RUPERT’S JOURNAL—Continued.

May 4, 1907.

There is evidently something up in the country.  The mountaineers are more uneasy than they have been as yet.  There is constant going to and fro amongst them, mostly at night and in the grey of the morning.  I spend many hours in my room in the eastern tower, from which I can watch the woods, and gather from signs the passing to and fro.  But with all this activity no one has said to me a word on the subject.  It is undoubtedly a disappointment to me.  I had hoped that the mountaineers had come to trust me; that gathering at which they wanted to fire their guns for me gave me strong hopes.  But now it is apparent that they do not trust me in full—as yet, at all events.  Well, I must not complain.  It is all only right and just.  As yet I have done nothing to prove to them the love and devotion that I feel to the country.  I know that such individuals as I have met trust me, and I believe like me.  But the trust of a nation is different.  That has to be won and tested; he who would win it must justify, and in a way that only troublous times can allow.  No nation will—can—give full meed of honour to a stranger in times of peace.  Why should it?  I must not forget that I am here a stranger in the land, and that to the great mass of people even my name is unknown.  Perhaps they will know me better when Rooke comes back with that store of arms and ammunition that he has bought, and the little warship he has got from South America.  When they see that I hand over the whole lot to the nation without a string on them, they may begin to believe.  In the meantime all I can do is to wait.  It will all come right in time, I have no doubt.  And if it doesn’t come right, well, we can only die once!

Is that so?  What about my Lady of the Shroud?  I must not think of that or of her in this gallery.  Love and war are separate, and may not mix—cannot mix, if it comes to that.  I must be wise in the matter; and if I have got the hump in any degree whatever, must not show it.

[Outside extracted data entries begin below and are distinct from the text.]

Hexadecanoyl-[acp] <=> Hexadecenoyl-[acyl-carrier protein]. Hexadecanoyl-[acp] + 2 Reduced ferredoxin + Oxygen + 2 H+ <=> Hexadecenoyl-[acyl-carrier protein] + 2 Oxidized ferredoxin + 2 H2O (R08161, EC 1.14.19.2). Catalysed by acyl-[acyl-carrier protein] desaturase: NS506_01407, NS506_01833, NS506_02358, NS506_03734, NS506_04352, NS506_05299, NS506_06025, NS506_07105, NS506_07292.
Hexadecanoyl-[acp] <=> Palmitoyl-CoA. Hexadecanoyl-[acp] + CoA <=> Palmitoyl-CoA + Acyl-carrier protein (R10700, EC 2.3.1.-). Catalysed by fatty acid synthase, bacteria type: NS506_02387.
Acetoacetyl-CoA <=> Acetoacetate. ATP + Acetoacetate + CoA <=> AMP + Diphosphate + Acetoacetyl-CoA (R01357, EC 6.2.1.16). Catalysed by acetoacetyl-CoA synthetase: aacS (NS506_01430), NS506_03970.
Acetoacetyl-CoA <=> (S)-3-Hydroxybutanoyl-CoA. (S)-3-Hydroxybutanoyl-CoA + NADP+ <=> Acetoacetyl-CoA + NADPH + H+ (R01976, EC 1.1.1.157). Catalysed by 3-hydroxybutyryl-CoA dehydrogenase: paaH, NS506_02286, NS506_03786.
(S)-3-Hydroxybutanoyl-CoA <=> (R)-3-Hydroxybutanoyl-CoA (R03276, EC 5.1.2.3). Catalysed by 3-hydroxyacyl-CoA dehydrogenase / enoyl-CoA hydratase / 3-hydroxybutyryl-CoA epimerase: fadJ.
3-Oxopropanoate <=> beta-Alanine. beta-Alanine + 2-Oxoglutarate <=> 3-Oxopropanoate + L-Glutamate (R00908, EC 2.6.1.19, 2.6.1.55). Catalysed by 4-aminobutyrate aminotransferase / (S)-3-amino-2-methylpropionate transaminase / 5-aminovalerate transaminase: gabT; taurine---2-oxoglutarate transaminase: NS506_06337.
Propanoyl-CoA <=> Propanoyl phosphate. Propanoyl-CoA + Orthophosphate <=> Propanoyl phosphate + CoA (R00921, EC 2.3.1.8). Catalysed by phosphate acetyltransferase: NS506_01164.
Propanoyl-CoA <=> 2-Methylacetoacetyl-CoA. Propanoyl-CoA + Acetyl-CoA <=> CoA + 2-Methylacetoacetyl-CoA (R00927, EC 2.3.1.16). Catalysed by acetyl-CoA acyltransferase: fadA, NS506_02090, NS506_04572, NS506_05411, NS506_07383.
Propanoyl-CoA <=> Enzyme N6-(S-propyldihydrolipoyl)lysine. Propanoyl-CoA + Enzyme N6-(dihydrolipoyl)lysine <=> CoA + Enzyme N6-(S-propyldihydrolipoyl)lysine (R10998, EC 2.3.1.168). Catalysed by 2-oxoisovalerate dehydrogenase E2 component (dihydrolipoyl transacylase): NS506_07260.
2,5-Dichloro-4-oxohex-2-enedioate <=> 2,5-Dichloro-carboxymethylenebut-2-en-4-olide. 2,5-Dichloro-carboxymethylenebut-2-en-4-olide + H2O <=> 2,5-Dichloro-4-oxohex-2-enedioate (R06835, EC 3.1.1.45). Catalysed by carboxymethylenebutenolidase: NS506_00846, NS506_06950, NS506_07712.
Fumarate <=> L-Aspartate. L-Aspartate <=> Fumarate + Ammonia (R00490, EC 4.3.1.1). Catalysed by aspartate ammonia-lyase: NS506_00261, NS506_01750, NS506_06427.
L-Glutamate <=> L-Glutamine. L-Glutamine + H2O <=> L-Glutamate + Ammonia (R00256, EC 3.5.1.2, 6.3.5.5). Catalysed by glutaminase: glsA (NS506_05846); carbamoyl-phosphate synthase large subunit: carB; carbamoyl-phosphate synthase small subunit: NS506_04109; phosphoribosylformylglycinamidine synthase subunit PurQ / glutaminase: NS506_01362.
L-Glutamate <=> D-Glutamate (R00260, EC 5.1.1.3). Catalysed by glutamate racemase: NS506_07844.
2-Oxoglutarate <=> L-Glutamate. 2 L-Glutamate + NADP+ <=> L-Glutamine + 2-Oxoglutarate + NADPH + H+ (R00114, EC 1.4.1.13). Catalysed by glutamate synthase (NADPH) large chain: gltB; glutamate synthase (NADPH) small chain: gltD.
L-Glutamate <=> (S)-1-Pyrroline-5-carboxylate. (S)-1-Pyrroline-5-carboxylate + NAD+ + 2 H2O <=> L-Glutamate + NADH + H+ (R00707, EC 1.2.1.88). Catalysed by 1-pyrroline-5-carboxylate dehydrogenase: NS506_01902, NS506_04700.
2-Oxoglutarate <=> L-Glutamate. L-Glutamate + NAD+ + H2O <=> 2-Oxoglutarate + Ammonia + NADH + H+ (R00243, EC 1.4.1.2). Catalysed by glutamate dehydrogenase: gdh2 (NS506_06953).
L-erythro-4-Hydroxyglutamate <=> L-1-Pyrroline-3-hydroxy-5-carboxylate. L-1-Pyrroline-3-hydroxy-5-carboxylate + NAD+ + 2 H2O <=> L-erythro-4-Hydroxyglutamate + NADH + H+ (R04444, EC 1.2.1.88). Catalysed by 1-pyrroline-5-carboxylate dehydrogenase: NS506_01902, NS506_04700.
L-erythro-4-Hydroxyglutamate <=> L-1-Pyrroline-3-hydroxy-5-carboxylate. L-1-Pyrroline-3-hydroxy-5-carboxylate + NADP+ + 2 H2O <=> L-erythro-4-Hydroxyglutamate + NADPH + H+ (R04445, EC 1.2.1.88). Catalysed by 1-pyrroline-5-carboxylate dehydrogenase: NS506_01902, NS506_04700.
L-erythro-4-Hydroxyglutamate <=> L-4-Hydroxyglutamate semialdehyde. L-erythro-4-Hydroxyglutamate + NADH + H+ <=> L-4-Hydroxyglutamate semialdehyde + NAD+ + H2O (R05051, EC 1.2.1.88). Catalysed by 1-pyrroline-5-carboxylate dehydrogenase: NS506_01902, NS506_04700.
Glyoxylate <=> Glycolate. Glycolate + Acceptor <=> Glyoxylate + Reduced acceptor (R00476, EC 1.1.99.14). Catalysed by glycolate dehydrogenase FAD-linked subunit: NS506_07278.
GCF_001423465 (apachecolab/GEM-Generation-Pipeline): Starch and sucrose metabolism
Organism: an organism or community that the file does not name
11 reactions and 8 genes.
The model file names no subsystems; reactions are grouped by the subsystem or pathway that their identifiers have in BiGG, VMH, KEGG or MetaCyc.

- Cellobiose + H2O ⇌ 2 D-Glucose in the cytosol. Beta-glucosidase (EC 3.2.1.21, 3.2.1.74), encoded by WP_056844533.1. KEGG R00306, R06104; MetaNetX MNXR96241.
- H2O + Maltose 6'-phosphate ⇌ D-Glucose 6-phosphate + D-Glucose in the cytosol. Maltose 6  phosphate glucosidase (EC 3.2.1.122), no gene assigned. Rhea 20421, 20422; KEGG R00838, R06115; MetaNetX MNXR101336.
- 4 ADPglucose → 4 ADP + Glycogen 4 units linear glucan + 4 H+ in the cytosol. Glycogen synthase  ADPGlc   4 units, encoded by WP_049860157.1.
- Glycogen 4 units linear glucan → Branching glycogen 4 units in the cytosol. 1 4 alpha glucan branching enzyme  glyg4n   bglyg4n, encoded by WP_056842531.1.
- Branching glycogen 4 units + 4 Phosphate → 4 D-Glucose 1-phosphate in the cytosol. Glycogen phosphorylase  4 units, encoded by WP_056844447.1.
- Branching glycogen 4 units → Glycogen 4 units linear glucan in the cytosol. Glycogen debranching enzyme  bglyg4n   glyg4n, encoded by WP_056842534.1.
- Glycogen 4 units linear glucan + 4 Phosphate → 4 D-Glucose 1-phosphate in the cytosol. Glycogen phosphorylase  4 units, encoded by WP_056844447.1.
- Branching glycogen 4 units + H2O → Maltotetraose in the cytosol. Isoamylase, encoded by WP_056842534.1.
- ATP + Maltose ⇌ ADP + H+ + Alpha-maltose 1-phosphate in the cytosol. RXN-12960, encoded by WP_056842530.1.
- 2 Alpha-maltose 1-phosphate → Glycogen 4 units linear glucan + 2 Phosphate in the cytosol. Maltosyltransferase  4 units specific, encoded by WP_056842529.1.
- Maltose + Phosphate → H2O + Maltose 6'-phosphate in the cytosol. MNXR86162, encoded by WP_236690508.1.

Genes: WP_056844533.1, WP_056842531.1, WP_056844447.1, WP_049860157.1, WP_056842534.1, WP_056842530.1, WP_056842529.1, WP_236690508.1
Glucuronate transport in via proton symport 3-Hydroxy Carbamazepine Glucuronide, periplasmatic | 3-Hydroxy Carbamazepine Glucuronide [periplasm] + proton [periplasm] → 3-Hydroxy Carbamazepine Glucuronide [cytosol] + proton [cytosol] | several | - | - | -
beta-glucuronidase reaction product export 3-Hydroxycarbamazepine, periplasmatic | 3-Hydroxycarbamazepine [cytosol] → 3-Hydroxycarbamazepine [periplasm] | several | - | - | -
3-Hydroxycarbamazepine diffusion extracellular to periplasm | 3-Hydroxycarbamazepine [extracellular space] ⇌ 3-Hydroxycarbamazepine [periplasm] | several | - | - | -
3-Hydroxydesloratadine Glucuronide diffusion extracellular to periplasm | 3-Hydroxydesloratadine Glucuronide [extracellular space] ⇌ 3-Hydroxydesloratadine Glucuronide [periplasm] | several | - | - | -
Glucuronate transport in via proton symport 3-Hydroxydesloratadine Glucuronide, periplasmatic | 3-Hydroxydesloratadine Glucuronide [periplasm] + proton [periplasm] → 3-Hydroxydesloratadine Glucuronide [cytosol] + proton [cytosol] | several | - | - | -
beta-glucuronidase reaction product export 3-Hydroxydesloratadine, periplasmatic | 3-Hydroxydesloratadine [cytosol] → 3-Hydroxydesloratadine [periplasm] | several | - | - | -
3-Hydroxydesloratadine diffusion extracellular to periplasm | 3-Hydroxydesloratadine [extracellular space] ⇌ 3-Hydroxydesloratadine [periplasm] | several | - | - | -
3-Hydroxy N-Desethylamiodarone Glucuronide (3-Hydroxy_MDEA_Glc) (M15) diffusion extracellular to periplasm | 3-Hydroxy N-Desethylamiodarone Glucuronide (3-Hydroxy_MDEA_Glc) (M15) [extracellular space] ⇌ 3-Hydroxy N-Desethylamiodarone Glucuronide (3-Hydroxy_MDEA_Glc) (M15) [periplasm] | several | - | - | -
Glucuronate transport in via proton symport 3-Hydroxy N-Desethylamiodarone Glucuronide (3-Hydroxy_MDEA_Glc) (M15), periplasmatic | 3-Hydroxy N-Desethylamiodarone Glucuronide (3-Hydroxy_MDEA_Glc) (M15) [periplasm] + proton [periplasm] → 3-Hydroxy N-Desethylamiodarone Glucuronide (3-Hydroxy_MDEA_Glc) (M15) [cytosol] + proton [cytosol] | several | - | - | -
beta-glucuronidase reaction product export 3-Hydroxy N-Desethylamiodarone (3-Hydroxy_MDEA) (M8), periplasmatic | 3-Hydroxy N-Desethylamiodarone (3-Hydroxy_MDEA) (M8) [cytosol] → 3-Hydroxy N-Desethylamiodarone (3-Hydroxy_MDEA) (M8) [periplasm] | several | - | - | -
3-Hydroxy N-Desethylamiodarone (3-Hydroxy_MDEA) (M8) diffusion extracellular to periplasm | 3-Hydroxy N-Desethylamiodarone (3-Hydroxy_MDEA) (M8) [extracellular space] ⇌ 3-Hydroxy N-Desethylamiodarone (3-Hydroxy_MDEA) (M8) [periplasm] | several | - | - | -
3-Hydroxymorphinan O-Glucuronide diffusion extracellular to periplasm | 3-Hydroxymorphinan O-Glucuronide [extracellular space] ⇌ 3-Hydroxymorphinan O-Glucuronide [periplasm] | several | - | - | -
Glucuronate transport in via proton symport 3-Hydroxymorphinan O-Glucuronide, periplasmatic | 3-Hydroxymorphinan O-Glucuronide [periplasm] + proton [periplasm] → 3-Hydroxymorphinan O-Glucuronide [cytosol] + proton [cytosol] | several | - | - | -
beta-glucuronidase reaction product export 3-Hydroxymorphinan, periplasmatic | 3-Hydroxymorphinan [cytosol] → 3-Hydroxymorphinan [periplasm] | several | - | - | -
3-Hydroxymorphinan diffusion extracellular to periplasm | 3-Hydroxymorphinan [extracellular space] ⇌ 3-Hydroxymorphinan [periplasm] | several | - | - | -
4-Aminobutanoate diffusion extracellular to periplasm | 4-Aminobutanoate [extracellular space] ⇌ 4-Aminobutanoate [periplasm] | several | - | - | -
4-aminobutyrate reversible transport in via proton symport, irreversible, periplasmatic | 4-Aminobutanoate [periplasm] + proton [periplasm] → 4-Aminobutanoate [cytosol] + proton [cytosol] | several | - | - | -
4-aminobutyrate/glutamate antiport, periplasmatic | 4-Aminobutanoate [cytosol] + L-glutamate [periplasm] ⇌ 4-Aminobutanoate [periplasm] + L-glutamate [cytosol] | several | - | - | -
Na+/glutamate symport (reversible), periplasmatic | L-glutamate [periplasm] + Sodium [periplasm] ⇌ L-glutamate [cytosol] + Sodium [cytosol] | several | - | - | -
4-Aminobenzoate diffusion extracellular to periplasm | 4-Aminobenzoate [extracellular space] ⇌ 4-Aminobenzoate [periplasm] | several | - | - | -
4-aminobenzoic acid transport via proton symport, periplasmatic | 4-Aminobenzoate [periplasm] + proton [periplasm] → 4-Aminobenzoate [cytosol] + proton [cytosol] | several | - | - | -
4-Dehydroxytempol 1-O-Glucuronide diffusion extracellular to periplasm | 4-Dehydroxytempol 1-O-Glucuronide [extracellular space] ⇌ 4-Dehydroxytempol 1-O-Glucuronide [periplasm] | several | - | - | -
Glucuronate transport in via proton symport 4-Dehydroxytempol 1-O-Glucuronide, periplasmatic | 4-Dehydroxytempol 1-O-Glucuronide [periplasm] + proton [periplasm] → 4-Dehydroxytempol 1-O-Glucuronide [cytosol] + proton [cytosol] | several | - | - | -
beta-glucuronidase reaction product export 4-Dehydroxytempol, periplasmatic | 4-Dehydroxytempol [cytosol] → 4-Dehydroxytempol [periplasm] | several | - | - | -
4-Dehydroxytempol diffusion extracellular to periplasm | 4-Dehydroxytempol [extracellular space] ⇌ 4-Dehydroxytempol [periplasm] | several | - | - | -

But one thing is certain: something is up, and it must be the Turks.  From what the Vladika said at that meeting they have some intention of an attack on the Blue Mountains.  If that be so, we must be ready; and perhaps I can help there.  The forces must be organized; we must have some method of communication.  In this country, where are neither roads nor railways nor telegraphs, we must establish a signalling system of some sort.  That I can begin at once.  I can make a code, or adapt one that I have used elsewhere already.  I shall rig up a semaphore on the top of the Castle which can be seen for an enormous distance around.  I shall train a number of men to be facile in signalling.  And then, should need come, I may be able to show the mountaineers that I am fit to live in their hearts . . .

And all this work may prove an anodyne to pain of another kind.  It will help, at any rate, to keep my mind occupied whilst I am waiting for another visit from my Lady of the Shroud.